Summary
There is an urgent need for effective anti-viral drugs to combat the
COVID-19 crisis. The identification and development of these drugs
depend on effective clinical trials. However, there are tremendous
challenges for the development of drug therapies under pandemic
conditions, even for drugs repurposed from other indications. Current
barriers that have limited previous trials include lack of
pathophysiologic understanding of disease, unoptimized dose, operational
and regulatory difficulties, poorly defined therapeutic timing windows,
broad non-specific outcome measures, non-randomized and underpowered
trial designs. As a result, though the knowledge previous trials have
provided has been invaluable, conclusive results are lacking. Despite
crisis conditions, we cannot forsake the need for well-designed clinical
trials. We present 3 key ideas, namely, adhering to translational
science principles, leveraging innovative trial design and implementing
4R concept to increase likelihood of trial success and to produce
high-quality data. Furthermore, we think it is particularly important to
establish Global Clinical Trial models (e.g., adaptive platform trials)

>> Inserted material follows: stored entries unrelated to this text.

# Star, steroidogenic acute regulatory protein (Rattus norvegicus)

Lipid-related gene in the LIPID MAPS Proteome Database (LMP012526). Gene ID 25557. UniProt P97826.

Alternate names: steroidogenic acute regulatory protein, mitochondrial; stARD1; START domain-containing protein 1;
Map Location: 16q12.4
Summary: transports cholesterol from the outer mitochondrial membrane to the inner mitochondrial membrane; plays a role in steroidogenesis [RGD, Feb 2006]
Function: Plays a key role in steroid hormone synthesis by enhancing the metabolism of cholesterol into pregnenolone. Mediates the transfer of cholesterol from the outer mitochondrial membrane to the inner mitochondrial membrane where it is cleaved to pregnenolone (By similarity)
Pathway: Steroid metabolism; cholesterol metabolism.
Similarity: Contains 1 START domain. {ECO:0000255 PROSITE- ProRule:PRU00197}.
Subcellular Location: Mitochondrion.
Subunit: May interact with TSPO
KEGG pathways: Ovarian steroidogenesis
Reactome pathways: Metabolism; Metabolism of lipids and lipoproteins; Metabolism of steroid hormones and vitamin D; Pregnenolone biosynthesis
GO function: cholesterol binding (IEA); cholesterol transporter activity (TAS)
GO process: bile acid biosynthetic process (IDA); biphenyl metabolic process (IEP); brain development (IEP); cellular response to alkaloid (IEP); cellular response to antibiotic (IEP); cellular response to cadmium ion (IEP); cellular response to cAMP (IEP); cellular response to dexamethasone stimulus (IEP); cellular response to epinephrine stimulus (IEP); cellular response to fibroblast growth factor stimulus (IEP); cellular response to follicle-stimulating hormone stimulus (IEP); cellular response to glucose stimulus (IEP); cellular response to gonadotropin stimulus (IEP); cellular response to growth hormone stimulus (IEP); cellular response to insulin stimulus (IEP); cellular response to interferon-alpha (IMP); cellular response to interferon-gamma (IEP); cellular response to lipopolysaccharide (IEP); cellular response to luteinizing hormone stimulus (IEP); cellular response to metal ion (IEP); cellular response to organic cyclic compound (IEP); cellular response to transforming growth factor beta stimulus (IEP); cholesterol metabolic process (IEA); circadian rhythm (IEP); circadian sleep/wake cycle, REM sleep (IEP); dibenzo-p-dioxin metabolic process (IEP); diterpenoid metabolic process (IEP); estrogen biosynthetic process (IMP); fractalkine metabolic process (IEP); glucocorticoid metabolic process (IEA); insecticide metabolic process (IEP); intracellular cholesterol transport (IEP); male gonad development (IEP); negative regulation of neuron apoptotic process (IMP); organic acid metabolic process (IEP); phenol-containing compound metabolic process (IEP); phthalate metabolic process (IEP); positive regulation of gene expression (IMP); positive regulation of neurogenesis (IMP); progesterone biosynthetic process (IEP); regulation of neuronal synaptic plasticity (IMP); regulation of steroid biosynthetic process (IEA); response to activity (IEP); response to antibiotic (IEP); response to corticosterone (IEP); response to drug (IEP); response to estrogen (IEP); response to ethanol (IEP); response to fungicide (IEP); response to gonadotropin (IEP); response to herbicide (IEP); response to hydrogen peroxide (IEP); response to insecticide (IEP); response to ionizing radiation (IEP); response to lead ion (IEP); response to leptin (IEP); response to nicotine (IEP); response to nutrient (IEP); response to nutrient levels (IEP); response to organic cyclic compound (IEP); response to organic substance (IEP); response to peptide hormone (IEP); response to steroid hormone (IEP); response to toxic substance (IEP); steroid biosynthetic process (TAS); testosterone biosynthetic process (IEP)
GO component: cytosol (IDA); mitochondrial crista (IDA); mitochondrial intermembrane space (IDA); neuronal cell body (IDA); neuron projection (IDA)
Domains: START-like domain; START_lipid-bd_dom; Steroidogenic acute regulatory protein-like
Candidate Homo sapiens genes, from OCR of the figure and alias matching: FRK, IFNG, LTB, PPIA, FST

Caption: Genes identified in the TGF beta pathway. The Kegg pathway for TGF beta signalling illustrating the significant genes identified by pathway express. Genes circled in red indicate genes indicate genes from the primary cell microarray dataset (Operon) and those in blue from the BPH-1 cell microarray dataset (Affymetrix). Continuous lines are upregulated genes whereas broken lines are down-regulated.
Paper: Stromal upregulation of lateral epithelial adhesions: Gene expression analysis of signalling pathways in prostate epithelium. Karen F Chambers, et al. J Biomed Sci. 2011;18(1):45-45. PMC3141633, F3
Pathway figure: Genes identified in the TGF beta pathway
Pathway figure: Pentose Phosphate Pathway Reactions in Photosynthesizing Cells
Paper: Pentose Phosphate Pathway Reactions in Photosynthesizing Cells. Thomas D. Sharkey. Cells. 2021 Jun;10(6):1547. PMC8234502, F2
Automatic matches of the figure's words to Homo sapiens gene names (unchecked): ATP8A2, WDTC1, SHBG, CCHCR1, RASA1, RGS6, FBP1, FOLR1, FOLR2, FUBP1, RAB14, DECR1

Caption: The Calvin–Benson cycle. Two reactions unique (or nearly so) to photosynthetic carbon metabolism link catabolic non-oxidative pentose phosphate reactions with gluconeogenic reactions to form the Calvin–Benson cycle. DHAP = dihydroxyacetone phosphate, E4P = erythrose 4-phosphate, F6P = fructose 6-phosphate, FBP = fructose 1,6-bisphosphate, FBPase = FBP phosphatase, GAP = glyceraldehyde 3-phosphate, PGA = 3-phosphoglycerate, R5P = ribose 5-phosphate, Ru5P = ribulose 5-phosphate, RuBP = ribulose 1,5-bisphosphate, S7P = sedoheptulose 7-phosphate, SBP = sedoheptulose 1,7-bisphosphate, SBPase = SBP phosphatase, ThDP = thiamine diphosphate, and Xu5P = xylulose 5-phosphate.
Possible Homo sapiens genes, matched automatically to the figure's text: CCL18, S100A8, TAM

Caption: The effects of TAMs on tumor progression. The protumor functions of TAMs include cancer initiation and promotion (blue), immune suppression (green), metastasis, establishment of a premalignant niche (orange), and promotion of angiogenesis (purple). (1) TAMs can produce cytokines such as IL-6/IL-17/IL-23 or mitogens to induce the initiation and progression of cancer via the NF-κB or STAT3 signaling pathway in tumor cells. (2) Suppression of CTL proliferation by TAMs is at least partly dependent on metabolism of l-arginine via iNOS or arginase I, which results in ROS production. TAMs inhibit CTL responses via PD1/PD-L1 signaling pathway. TAM-derived PGE2 and IL-10 promote the induction of Tregs, and TAM-derived CCL17/18/22 recruit Tregs, which results in CTL suppression. (3) Neoplastic cell invasion of ectopic tissue can be promoted through protease-dependent ECM remodeling that may directly affect neoplastic migration or the premalignant niche. TAM-derived CCL18 promotes tumor metastasis by triggering integrin clustering and enhancing their adherence to extracellular matrix (EM) in tumor cells. TAM-derived TGF-β plays important roles in initiation and progression of the EMT. TAMs-derived TNF-α, VEGF, and TGF-β can transport through the bloodstream to destination organs, where they induce macrophages to produce S100A8, which further recruits tumor cells to these organs and promotes the formation of metastatic foci. (4) Hypoxia induces HIF-1α expression in TAMs and further regulates the transcription of many genes associated with angiogenesis. Subsets of Tie2+ TAMs can interact with mural cells/pericytes to regulate vascular structure
Paper: Tumor-associated macrophages: from basic research to clinical application. Li Yang, et al. J Hematol Oncol. 2017;10:58. PMC5329931, F2
Pathway figure: Effects of TAMs on tumor progression
Kinetic measurements of one enzymatic reaction
Rattus norvegicus: glutamine---pyruvate transaminase (EC 2.6.1.15). Source: The glutamine transaminase-omega-amidase system in rat and human brain (PMID 894284).
  forward direction; tissue liver; rate law Michaelis-Menten; pH 9, 37 °C; Vmax 2.167e-06 mol s^-1 g^-1, Km(L-Glutamine) 0.00065 M, concentration(Phenylpyruvate) 0.00025 M
  forward direction; tissue brain; rate law Michaelis-Menten; pH 9, 37 °C; Vmax 3.889e-06 mol s^-1 g^-1, concentration(Phenylpyruvate) 0.00025 M, Km(L-Glutamine) 0.0006 M
  forward direction; tissue liver; rate law Michaelis-Menten; pH 9, 37 °C; Vmax 1.5e-06 mol s^-1 g^-1, concentration(L-Glutamine) 0.02 M, concentration(Phenylpyruvate) 0 to 5e-05 M, Km(Phenylpyruvate) 1.5e-05 M
  forward direction; tissue brain; rate law Michaelis-Menten; pH 9, 37 °C; Vmax 2.361e-06 mol s^-1 g^-1, Km(Phenylpyruvate) 2e-05 M, concentration(L-Glutamine) 0.02 M, concentration(Phenylpyruvate) 0 to 5e-05 M

Reaction: L-Glutamine + Phenylpyruvate <-> L-Phenylalanine + 2-Oxoglutaramate (SABIO-RK)
Proposed reaction scheme for AsMTs
A disulfide-bond cascade mechanism for arsenic(III) S-adenosylmethionine methyltransferase. Kavitha Marapakala, et al. Acta Crystallogr D Biol Crystallogr. 2015 Mar 1;71(Pt 3):505-515. PMC4356363, F7

Proposed reaction scheme for AsMTs. The proposed reaction pathway is a general one for AsMTs, but the numbering of the cysteine residues follows the sequence of CmArsM. (1) In the first round of methylation AsMT binds arsenic(III) in a series of three thiol-transfer reactions. (2) The methyl group of SAM is attacked by the arsenic lone pair. (3) A positively charged pentavalent MAs(V) intermediate is formed and (4) reduced to an enzyme-bound MAs(III) intermediate by Cys44, with the formation of a Cys44–Cys72 disulfide. (5) The disulfide is reduced by Trx, regenerating the enzyme for the second round of methylation. (6) MAs(III), which is tightly bound to Cys174–Cys224, is methylated, producing an enzyme-bound positively charged pentavalent DMAs(V) intermediate (7) which is reduced to DMAs(III) by Cys72 with the formation of a Cys72–Cys174 disulfide. (8) DMAs(III), which is weakly bound to the single Cys224, dissociates from the enzyme and is oxidized nonenzymatically to DMAs(V). Finally, the Cys72–Cys174 disulfide is reduced by Trx, allowing the cycle to begin over.
Caption: Mevalonate pathway as an important metabolic pathway: The mevalonate pathway is regulated by HMG CoA reductase (HMGCR), and this enzyme is targeted by statins to decrease plasma cholesterol. Fibrates target the mevalonate pathway by inhibiting acetoacetyl coenzyme A. This reverses the effects of cholesterol to inhibit cell proliferation and trigger apoptotic parameters. Downregulating the pathway also suppresses production of farnesyl pyrophosphate and geranylgeranyl phosphate to inhibit the invasive properties of cancer cells. T-bars in red denote inhibition.
Paper: Curbing Lipids: Impacts ON Cancer and Viral Infection. Anika Dutta, et al. Int J Mol Sci. 2019 Feb;20(3):644. PMC6387424, F3
Pathway figure: Mevalonate pathway as an important metabolic pathway: The mevalonate pathway is regulated by HMG CoA reductase (HMGCR), and this enzyme is targeted by statins to decrease plasma cholesterol
Pathway or functional system: Translation factors
Species: Bacteria and Archaea
Database: COG database 2024

Orthologous groups:
- SUI1: Translation initiation factor 1 (eIF-1/SUI1) (COG0023; category translation, ribosomal structure and biogenesis; PDB 1D1R)
- TufA: Translation elongation factor EF-Tu, a GTPase (COG0050; category translation, ribosomal structure and biogenesis; PDB 1EFU)
- Pth: Peptidyl-tRNA hydrolase (COG0193; category translation, ribosomal structure and biogenesis; PMID 11835511; PDB 1RYB)
- PrfA: Protein chain release factor RF1 (COG0216; category translation, ribosomal structure and biogenesis; PDB 1RQ0)
- Efp: Translation elongation factor P (EF-P)/translation initiation factor 5A (eIF-5A) (COG0231; category translation, ribosomal structure and biogenesis; PDB 1UEB)
- Tsf: Translation elongation factor EF-Ts (COG0264; category translation, ribosomal structure and biogenesis; PDB 1EFU)
- InfC: Translation initiation factor IF-3 (COG0290; category translation, ribosomal structure and biogenesis; PDB 2IFE)
- InfA: Translation initiation factor IF-1 (COG0361; category translation, ribosomal structure and biogenesis; PDB 5FIM)
- FusA: Translation elongation factor EF-G, a GTPase (COG0480; category translation, ribosomal structure and biogenesis; PDB 1DAR)
- InfB: Translation initiation factor IF-2, a GTPase (COG0532; category translation, ribosomal structure and biogenesis; PDB 5ME0)
- SUI2: Translation initiation factor 2, alpha subunit (eIF-2alpha) (COG1093; category translation, ribosomal structure and biogenesis; PDB 1KL9)
- GCD2: Translation initiation factor 2B subunit, eIF-2B alpha/beta/delta family (COG1184; category translation, ribosomal structure and biogenesis; PDB 5B04)
- PrfB: Protein chain release factor PrfB (COG1186; category translation, ribosomal structure and biogenesis; PDB 1GQE)
- RqcU: Bacterial ribosome collision sensor RqcU, MutS2 ATPase family (COG1193; category translation, ribosomal structure and biogenesis; PMID 35264791, 35452614; PDB 7VUF)
- eRF1: Peptide chain release factor 1 (eRF1) (COG1503; category translation, ribosomal structure and biogenesis; PDB 3E1Y)
- GCD7: Translation initiation factor 2, beta subunit (eIF-2beta)/eIF-5 N-terminal domain (COG1601; category translation, ribosomal structure and biogenesis; PDB 1K81)
- TIF6: Translation initiation factor 6 (eIF-6) (COG1976; category translation, ribosomal structure and biogenesis; PDB 1G61)
- EFB1: Translation elongation factor EF-1beta (COG2092; category translation, ribosomal structure and biogenesis; PDB 2B7B)
- SelB: Selenocysteine-specific translation elongation factor SelB (COG3276; category translation, ribosomal structure and biogenesis; PDB 4ZU9)
- PrfC: Peptide chain release factor RF-3 (COG4108; category translation, ribosomal structure and biogenesis; PDB 3UOQ)
- TEF1: Translation elongation factor EF-1alpha (GTPase) (COG5256; category translation, ribosomal structure and biogenesis; PDB 1F60)
- GCD11: Translation initiation factor 2, gamma subunit (eIF-2gamma; GTPase) (COG5257; category translation, ribosomal structure and biogenesis; PDB 1KJZ)
EC 1.5.1.46: agroclavine dehydrogenase

Class: Oxidoreductases (EC 1.-.-.-) > Acting on the CH-NH group of donors (EC 1.5.-.-) > With NAD(+) or NADP(+) as acceptor (EC 1.5.1.-)
Reaction catalysed:
- agroclavine + NADP(+) = didehydroagroclavine + NADPH + H(+)
Rhea reactions: agroclavine + NADP(+) = didehydroagroclavine + NADPH + H(+) (RHEA:34059)
Comments:
- The enzyme participates in the biosynthesis of ergotamine, an ergot alkaloid produced by some fungi of the Clavicipitaceae family.
- The reaction is catalyzed in the opposite direction to that shown.
- The substrate for the enzyme is an iminium intermediate that is formed spontaneously from chanoclavine-I aldehyde in the presence of glutathione.
Pathways recorded on its proteins:
- Alkaloid biosynthesis; ergot alkaloid biosynthesis (4)

Swiss-Prot proteins (4 in 4 organisms):
- Claviceps fusiformis (Ergot fungus): easG (A8C7S1)
- Claviceps purpurea (Ergot fungus) (Sphacelia segetum): easG (P0CT21)
- Claviceps purpurea (strain 20.1) (Ergot fungus) (Sphacelia segetum): easG (M1WEN5)
- Epichloe festucae var. lolii (Neotyphodium lolii) (Acremonium lolii): easG (A2TBU1)
A compound

Properties
  Formula: C15H22N7O9P
  Exact mass: 475.1217
  Mol weight: 475.35

This compound is (2S)-5-[(5'-Adenylyl)oxy]-5-imino-2-aminopentanoate.
KEGG compound C23113
Metabolic pathway changes during A
Integrated transcriptomic and metabolomic analysis reveal metabolic responses of Eriocheir sinensis to Aeromonas hydrophila infection. Tongtong Kong, et al. BMC Genomics. 2026;27(NA). PMC12860112, F8

Metabolic pathway changes during A. hydrophila infection. (A) Changes in purine metabolism in the Ah_6h group (early-infection stage). XDH: xanthine dehydrogenase/oxidase; URAD: 2-oxo-4-hydroxy-4-carboxy-5-ureidoimidazoline decarboxylase; PNP: purine-nucleoside phosphorylase; 5’-NU: 5’-nucleotidase; ENPP1_3: ectonucleotide pyrophosphatase/phosphodiesterase family member 1/3; GUCY1A: guanylate cyclase soluble subunit alpha; NME: nucleoside-diphosphate kinase; GUK1: guanylate kinase; GMPS: GMP synthase (glutamine-hydrolysing); guaB: IMP dehydrogenase; AMPD: AMP deaminase; AK: adenylate kinase; ndk: nucleoside-diphosphate kinase; Ac: adenylate cyclase; guaD: guanine deaminase; ade: adenine deaminase; uaZ: urate oxidase; uraH: 5-hydroxyisourate hydrolase; allB: allantoinase. (B) Changes in the TCA cycle in the Ah_24 h group (mid-infection stage). ACO: aconitate hydratase; IDH1: isocitrate dehydrogenase; OGDH: 2-oxoglutarate dehydrogenase; sucB: 2-oxoglutarate dehydrogenase E2 component; LSC2: succinyl-CoA synthetase alpha subunit; LSC1: succinyl-CoA synthetase alpha subunit; fumA: fumarate hydratase, class I; MDH1: malate dehydrogenase; pckA: phosphoenolpyruvate carboxykinase (GTP); ACLY: ATP citrate (pro-S)-lyase. (C) Changes in pyrimidine metabolism in the Ah_72h group (late-infection stage). polA: DNA polymerase I; ndk: nucleoside-diphosphate kinase; tmk: dTMP kinase; 5’-NU: 5’-nucleotidase; Nd: nucleoside deoxyribosyltransferase; dcd: dCTP deaminase; nrdJ: ribonucleotide reductase; rtpR: ribonucleoside-triphosphate reductase; rpoA: DNA-directed RNA polymerase subunit alpha; ALDH: aldehyde dehydrogenase (NAD+). Red represents upregulated genes or metabolites, while blue indicates downregulated ones

Text mining of the figure suggests these Homo sapiens genes: PNP
- the compound affects the reaction [[Dietary Fats co-treated with Dietary Sucrose] affects regulation of translation], in Ovary (PMID 39910959)
- the compound results in increased release of cytochrome c from mitochondria, in Leydig Cells, Cell Line, Mitochondria (PMID 35908932)
- [diacerein results in decreased response to toxic substance] results in decreased susceptibility to [the compound co-treated with Tetradecanoylphorbol Acetate], in Skin (PMID 35364107)
- [sodium arsenite results in increased response to toxic substance] results in increased susceptibility to [the compound co-treated with Tetradecanoylphorbol Acetate], in Skin (PMID 35364107)
- [Arsenic co-treated with Tetradecanoylphorbol Acetate co-treated with the compound] results in decreased stem cell proliferation, in Keratinocytes, Stem Cells (PMID 38299738)
- [[Arsenic co-treated with Tetradecanoylphorbol Acetate co-treated with the compound] results in decreased stem cell proliferation] which results in decreased expression of CD34 protein, in Keratinocytes, Stem Cells (PMID 38299738)
- [the compound co-treated with Tetradecanoylphorbol Acetate] results in decreased superoxide dismutase activity, in Skin (PMID 32662567)
- beta-elemene inhibits the reaction [[the compound co-treated with Tetradecanoylphorbol Acetate] results in decreased superoxide dismutase activity], in Skin (PMID 32662567)
- [the compound co-treated with Tetradecanoylphorbol Acetate] affects vitamin E metabolic process, in Skin (PMID 32662567)
- [[the compound co-treated with Tetradecanoylphorbol Acetate] affects vitamin E metabolic process] which results in decreased abundance of Vitamin E, in Skin (PMID 32662567)
- beta-elemene inhibits the reaction [[[the compound co-treated with Tetradecanoylphorbol Acetate] affects vitamin E metabolic process] which results in decreased abundance of Vitamin E], in Skin (PMID 32662567)

Compound: 9,10-Dimethyl-1,2-benzanthracene (MeSH D015127)
Ortholog: KUP system potassium uptake protein
KEGG ortholog K03549
Symbol: kup

## Functional classification
  KEGG Orthology (KO) > Brite Hierarchies > Protein families: signaling and cellular processes > Transporters
  Transporters > Other transporters > Electrochemical potential-driven transporters

## Genes in model organisms
  Arabidopsis thaliana (thale cress): KUP10, AT1G60160, KUP6, KT1, KUP11, KT2, KUP3, HAK5, KUP9, TRH1, AT5G14880
  Escherichia coli K-12 MG1655: kup
  Oryza sativa japonica (Japanese rice): HAK3, HAK2, HAK6, HAK5, HAK19, HAK20, HAK25, HAK27, HAK16, HAK1, HAK11, HAK24, HAK10, HAK13, HAK22, HAK7, HAK9, HAK4, HAK26, HAK23, HAK17, HAK18, 9269115, HAK12, 9271735
  Pseudomonas aeruginosa PAO1: kup

## Cross-references
  COG: COG3158
  TC: 2.A.72

## References
  Trchounian A and Kobayashi H. Kup is the major K+ uptake system in Escherichia coli upon hyper-osmotic stress at a low pH. FEBS Lett 447:144-8 (1999) doi:10.1016/S0014-5793(99)00288-4
  Grabov A. Plant KT/KUP/HAK potassium transporters: single family - multiple functions. Ann Bot 99:1035-41 (2007) doi:10.1093/aob/mcm066
EMD 527040
organism not stated, Comparative Toxicogenomics Database, MeSH C529593

Interactions in context:
- EMD 527040 binds to and results in decreased activity of [ITGA5 protein binds to ITGB6 protein] (PMID 18221819)
Relations of Homo sapiens LINC00299 in Comparative Toxicogenomics Database, through Pathway Commons

LINC00299 is affected by 4,4'-sulfonyldiphenol [PMID 31601247]; Aflatoxin B2 alpha [PMID 30157460]; S-(1,2-dichlorovinyl)-L-cysteine [PMID 35811015]; benzo[e]pyrene [PMID 30157460]; bisphenol A [PMID 31601247]; fulvestrant [PMID 31601247]; lipopolysaccharide [PMID 35811015]; methapyrilene [PMID 30157460]; methotrexate [PMID 24449571]; propofol [PMID 35238236].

that can be implemented rapidly wherever a new pandemic breaks out.
Conducting such trials is certainly a tremendous undertaking that will
need significant resources and commitment. This will require
international cooperation and a shift in the global pharmaceutics
research landscape. Finally, we hope that this unprecedented pandemic
will lead to development of more robust infectious disease research
infrastructure and funding to help mitigate future pandemics.